### WORK REQUEST
In the data below, find the line that contains "Link: http://www.hmdb.ca/metabolites/HMDB46802" and the line that contains "- ATAD3B (ATPase". Copy both, plus every line between them, exactly.

### Entries taken from a collection
----
PALS1 (Homo sapiens): relations recorded in curated interaction databases

PALS1 interacts with ADAMTS13 (BioGRID) [PMID 33961781]; AFDN (IntAct) [PMID 33864728]; AHCY (IntAct) [PMID 28877994]; ALOX5 (IntAct/BioGRID) [PMID 28514442, 33961781]; AMOT (IntAct/BioGRID) [PMID 16678097, 19615732, 21481793, 24255178, 24366813, 28514442 and 2 more]; AMOTL1 (IntAct/BioGRID) [PMID 24366813, 28514442, 33961781]; AMOTL2 (IntAct/BioGRID) [PMID 24255178, 27521426, 28514442, 33961781]; ARF6 (HPRD) [PMID 16737952]; ARHGAP17 (BioGRID) [PMID 16678097, 35831314]; ARHGAP45 (IntAct) [PMID 28514442]; ATG16L1 (BioGRID) [PMID 37689310]; ATXN3 (IntAct) [PMID 32814053]; B2M (IntAct) [PMID 20831383]; BAP1 (BioGRID) [PMID 35446349]; BCL2L1 (IntAct) [PMID 16048439]; C2CD4B (BioGRID) [PMID 33961781]; CALD1 (BioGRID) [PMID 35271311]; CALM1 (BioGRID) [PMID 35271311]; CALM2 (IntAct/BioGRID) [PMID 16512683, 35271311]; CALM3 (BioGRID) [PMID 35271311]; CAPZA1 (BioGRID) [PMID 35831314]; CAPZB (BioGRID) [PMID 35271311, 35831314]; CD2AP (BioGRID) [PMID 35831314]; CDC42 (IntAct) [PMID 21311754]; CEP128 (IntAct/BioGRID) [PMID 26638075].
PALS1 interacts with CEP170B (IntAct) [PMID 33845483]; CFTR (IntAct) [PMID 36012204]; COPS5 (IntAct) [PMID 18850735]; CRB1 (IntAct/HPRD) [PMID 11927608, 15914641, 17920587, 33758649]; CRB3 (IntAct/BioGRID/HPRD) [PMID 12527193, 20861307, 33961781]; CTTN (IntAct) [PMID 28877994]; CYFIP2 (IntAct) [PMID 28514442]; DLGAP4 (IntAct/BioGRID) [PMID 32296183]; E2F4 (BioGRID) [PMID 35253629]; EPB41L3 (BioGRID) [PMID 33961781]; EPB41L4A (BioGRID) [PMID 34079125]; EPB41L5 (IntAct) [PMID 17920587]; ESR2 (BioGRID) [PMID 29509190]; EXOC8 (BioGRID) [PMID 33961781]; EZR (IntAct) [PMID 34799561]; FAF2 (IntAct) [PMID 33845483]; FAM124A (IntAct/BioGRID) [PMID 28514442, 33961781]; FAM241B (IntAct) [PMID 33845483]; FAS (BioGRID) [PMID 34917906]; FGFR3 (IntAct) [PMID 32814053]; FHL2 (BioGRID) [PMID 33961781]; FRMD6 (IntAct) [PMID 28514442]; FTCD (IntAct/BioGRID) [PMID 32296183]; GAK (IntAct/BioGRID) [PMID 28514442, 33961781]; GLDC (BioGRID) [PMID 34244482].
PALS1 interacts with GOLGA2 (IntAct) [PMID 28514442]; GPRASP3 (IntAct/BioGRID) [PMID 32296183]; GSN (IntAct) [PMID 32814053]; H2AZ1 (IntAct) [PMID 28514442]; HAVCR1 (IntAct) [PMID 33845483]; HLA-A (IntAct) [PMID 20831383]; HOMER1 (IntAct) [PMID 28514442]; HOMER2 (IntAct) [PMID 28514442]; HOMER3 (IntAct/BioGRID) [PMID 28514442, 33961781]; HRAS (BioGRID) [PMID 30639242]; HSCB (IntAct/BioGRID) [PMID 28380382]; HSPA1A (BioGRID) [PMID 33961781]; HSPA1B (BioGRID) [PMID 33961781]; HSPA7 (BioGRID) [PMID 33961781]; HTRA1 (IntAct) [PMID 33864728]; HTT (IntAct) [PMID 32814053]; IKBKG (IntAct/BioGRID) [PMID 30561431]; KCNK3 (IntAct) [PMID 36012204]; KIF14 (BioGRID) [PMID 31586073]; KIRREL3 (IntAct) [PMID 34799561]; KRAS (BioGRID) [PMID 30639242]; KRT6C (IntAct) [PMID 28514442]; LATS1 (IntAct/BioGRID) [PMID 24255178]; LATS2 (BioGRID) [PMID 24255178]; LIN7A (IntAct/BioGRID/HPRD) [PMID 10753959, 23718855, 24366813, 25416956, 28514442, 31515488 and 2 more].
PALS1 interacts with LIN7B (IntAct/BioGRID) [PMID 28514442, 32296183, 33961781]; LIN7C (IntAct/BioGRID) [PMID 24366813, 26186194, 28514442, 32296183, 33961781]; LNX2 (IntAct) [PMID 33864728]; LRFN4 (IntAct) [PMID 22677168]; LURAP1 (BioGRID) [PMID 33961781]; MAFB (BioGRID) [PMID 31822558]; MAGI1 (IntAct) [PMID 28514442]; MPDZ (IntAct/BioGRID) [PMID 24366813, 28514442, 33961781]; MPP4 (IntAct/HPRD) [PMID 15914641]; MPP7 (BioGRID) [PMID 35831314]; MRPS31 (IntAct) [PMID 33060197]; MYC (BioGRID) [PMID 35013218]; NAPA (IntAct) [PMID 28877994]; NAPG (IntAct) [PMID 28877994]; NEDD4 (BioGRID) [PMID 33961781]; NF2 (IntAct) [PMID 21481793, 28514442]; NINL (IntAct/BioGRID) [PMID 26638075]; NPLOC4 (IntAct) [PMID 33845483]; NUMB (BioGRID) [PMID 32296183]; PARD3 (IntAct) [PMID 33864728]; PARD6A (BioGRID) [PMID 12545177]; PARD6B (HPRD) [PMID 12545177]; PATJ (IntAct/BioGRID/HPRD) [PMID 11927608, 12527193, 21481793, 24366813, 28514442, 33961781 and 1 more]; PCDHAC2 (IntAct/BioGRID) [PMID 28514442, 33961781]; PDLIM7 (IntAct) [PMID 28514442].
PALS1 interacts with PDZD2 (IntAct) [PMID 33864728]; PHGDH (IntAct) [PMID 28877994]; PLEKHA7 (IntAct) [PMID 28877994]; PLEKHG5 (IntAct) [PMID 28514442]; POLR3A (IntAct) [PMID 28514442]; PRKCI (IntAct) [PMID 15302858]; PTPN13 (IntAct) [PMID 33864728]; RAB34 (IntAct) [PMID 33845483]; RAB35 (BioGRID) [PMID 34079125]; RANGAP1 (IntAct) [PMID 28514442]; RDX (IntAct) [PMID 34799561]; RECQL4 (BioGRID) [PMID 29229926]; RHOA (BioGRID) [PMID 31871319]; RHOB (BioGRID) [PMID 34079125]; RIPOR1 (BioGRID) [PMID 33961781]; RNF19B (IntAct/BioGRID) [PMID 28514442, 33961781]; RPH3A (IntAct/BioGRID) [PMID 28514442, 33961781]; RPN1 (IntAct) [PMID 28877994]; RPRD1B (IntAct) [PMID 28877994]; RPSA (IntAct) [PMID 28877994]; RRBP1 (IntAct) [PMID 28877994]; RSPRY1 (IntAct) [PMID 28877994]; SAFB (IntAct) [PMID 28877994]; SDC4 (IntAct) [PMID 28877994]; SDCBP (IntAct) [PMID 25122212].
PALS1 interacts with SEC13 (IntAct) [PMID 28877994]; SEC23A (IntAct) [PMID 28877994]; SEC23B (IntAct) [PMID 28877994]; SEC24C (IntAct) [PMID 28877994]; SEH1L (IntAct) [PMID 28877994]; SEMA7A (IntAct) [PMID 28877994]; SEPHS1 (IntAct) [PMID 28877994]; SEPTIN2 (IntAct) [PMID 28877994]; SEPTIN7 (IntAct) [PMID 28877994]; SERPINH1 (IntAct) [PMID 28877994]; SET (IntAct) [PMID 28877994]; SETD1A (IntAct) [PMID 28877994]; SF1 (IntAct) [PMID 28877994]; SFPQ (IntAct) [PMID 28877994]; SGF29 (IntAct) [PMID 28877994]; SGTA (IntAct) [PMID 28877994]; SH3GL1 (IntAct) [PMID 28877994]; SH3KBP1 (IntAct/BioGRID) [PMID 28514442, 28877994, 33961781, 35831314]; SHKBP1 (IntAct) [PMID 28877994]; SIPA1L3 (IntAct) [PMID 28877994]; SIX3 (BioGRID) [PMID 33961781]; SLBP (IntAct) [PMID 28877994]; SLC16A11 (IntAct) [PMID 28666119]; SMN1 (IntAct) [PMID 28877994]; SMN2 (IntAct) [PMID 28877994].
PALS1 interacts with SMTN (IntAct) [PMID 28877994]; SNRNP70 (IntAct) [PMID 28877994]; SNTG2 (IntAct/BioGRID) [PMID 32296183]; SNW1 (IntAct) [PMID 28877994]; SNX9 (IntAct) [PMID 28877994]; SOCS4 (IntAct/BioGRID) [PMID 25814554]; SORBS1 (IntAct) [PMID 28877994]; SORBS2 (IntAct) [PMID 28877994]; SPINT1 (IntAct) [PMID 28877994]; SPTAN1 (IntAct) [PMID 28877994]; SPTBN1 (IntAct) [PMID 28877994]; SQSTM1 (IntAct) [PMID 28877994]; SRC (IntAct) [PMID 28877994]; SRGAP2B (IntAct/BioGRID) [PMID 32296183]; SRRM2 (IntAct) [PMID 28877994]; SRRT (IntAct) [PMID 28877994]; SSR1 (IntAct) [PMID 28877994]; SSTR3 (IntAct) [PMID 19071123]; STOML2 (IntAct) [PMID 28877994]; STON2 (IntAct) [PMID 28877994]; STXBP4 (IntAct/BioGRID) [PMID 28514442]; TBC1D24 (IntAct) [PMID 33060197]; TEAD3 (IntAct/BioGRID) [PMID 35140242]; TJP1 (IntAct) [PMID 33864728]; TNIP2 (IntAct/BioGRID) [PMID 27609421, 30561431].
PALS1 interacts with TP53 (IntAct) [PMID 22653443]; TP53BP2 (IntAct) [PMID 28514442]; TRAF2 (IntAct/BioGRID) [PMID 32296183]; TRIM67 (BioGRID) [PMID 36215168]; TSC1 (IntAct) [PMID 28514442]; TTR (IntAct) [PMID 32814053]; TWF1 (IntAct) [PMID 28514442]; UBQLN1 (IntAct) [PMID 32814053]; UFD1 (IntAct) [PMID 33845483]; USP14 (BioGRID) [PMID 30425250]; WFS1 (IntAct) [PMID 32814053]; WWC1 (BioGRID) [PMID 28720576, 33961781]; WWOX (BioGRID) [PMID 24550385]; WWP1 (BioGRID) [PMID 34404733]; WWP2 (BioGRID) [PMID 31048545]; YAP1 (IntAct/BioGRID) [PMID 24255178, 24366813, 25796446, 27684187, 28514442, 30472188 and 1 more]; ZNF451 (BioGRID) [PMID 23718855].
PALS1 is in a complex with AMOT (CORUM) [PMID 16678097]; AMOTL1 (CORUM) [PMID 16678097]; AMOTL2 (CORUM) [PMID 16678097]; ARHGAP17 (CORUM) [PMID 16678097]; CAPZA1 (CORUM) [PMID 16678097]; CAPZB (CORUM) [PMID 16678097]; CD2AP (CORUM) [PMID 16678097]; CRB1 (IntAct/CORUM) [PMID 11927608, 14681455, 15914641, 28424578, 32411799]; CRB2 (IntAct) [PMID 14681455, 19625503, 26404741, 32411799]; CRB3 (IntAct) [PMID 14681455, 16129888, 19625503, 32411799]; MPDZ (CORUM) [PMID 16678097]; MPP4 (CORUM) [PMID 15914641]; MPP7 (CORUM) [PMID 16678097]; PARD3 (CORUM) [PMID 12545177]; PARD6A (CORUM) [PMID 12545177]; PATJ (IntAct/CORUM) [PMID 11927608, 14681455, 16129888, 16678097, 19625503, 26404741 and 2 more]; SH3KBP1 (CORUM) [PMID 16678097].
Organism: Homo sapiens
Source: Gene Ontology annotations
Aspect: molecular function
Evidence codes: IDA direct assay; IEA electronic annotation; IMP mutant phenotype

Genes annotated directly (1):
- PTDSS1 (phosphatidylserine synthase 1): enables, IDA PMID:19014349; IMP PMID:24241535; IEA

GO term: L-serine-phosphatidylcholine phosphatidyltransferase activity
Catalysis of the reaction: a 1,2-diacyl-sn-glycero-3-phosphocholine + L-serine = 1,2-diacyl-sn-glycero-3-phospho-L-serine + choline.
Identifier: GO:0106258
Parent terms: is a phosphotransferase activity, for other substituted phosphate groups
# TG(22:0/22:4(7Z,10Z,13Z,16Z)/20:5(5Z,8Z,11Z,14Z,17Z))

Organism: Homo sapiens
Source: Harmonizome dataset HMDB Metabolites of Enzymes
Set type: metabolite
Association: protein-metabolite associations by manual literature curation
Measurement: association by literature curation

Genes (34):
APOA1, APOA4, APOA5, APOB, APOC3, APOE, CD36, CEL, CES1, CETP, CPT1A, CPT1B, CPT2, DGAT1, DGAT2, LIPA, LIPC, LIPE, LIPF, LIPG, LPL, MGLL, MOGAT1, MOGAT2, MOGAT3,
MTTP, P4HB, PLB1, PNLIP, PNLIPRP1, PNLIPRP2, PNPLA3, PNPLA4, SLC27A1

Link: http://www.hmdb.ca/metabolites/HMDB46802
Organism: Homo sapiens
Source: Orphanet rare diseases and associated genes

Associated genes (3):
- ATAD3A (ATPase family AAA domain containing 3A): role in the phenotype, PMID:32004445
- ATAD3B (ATPase family AAA domain containing 3B): role in the phenotype, PMID:32004445
- ATAD3C (ATPase family AAA domain containing 3C): role in the phenotype, PMID:32004445

Disease: 1p36.33 duplication syndrome
Identifier: ORPHA:656279
Parent terms: is a Mitochondrial disease with hypertrophic cardiomyopathy; is a Partial duplication of the short arm of chromosome 1 syndrome; is a Unspecified mitochondrial disorder; is a Neurometabolic disease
----
### EXERCISE SOLUTION
Link: http://www.hmdb.ca/metabolites/HMDB46802
Organism: Homo sapiens
Source: Orphanet rare diseases and associated genes

Associated genes (3):
- ATAD3A (ATPase family AAA domain containing 3A): role in the phenotype, PMID:32004445
- ATAD3B (ATPase family AAA domain containing 3B): role in the phenotype, PMID:32004445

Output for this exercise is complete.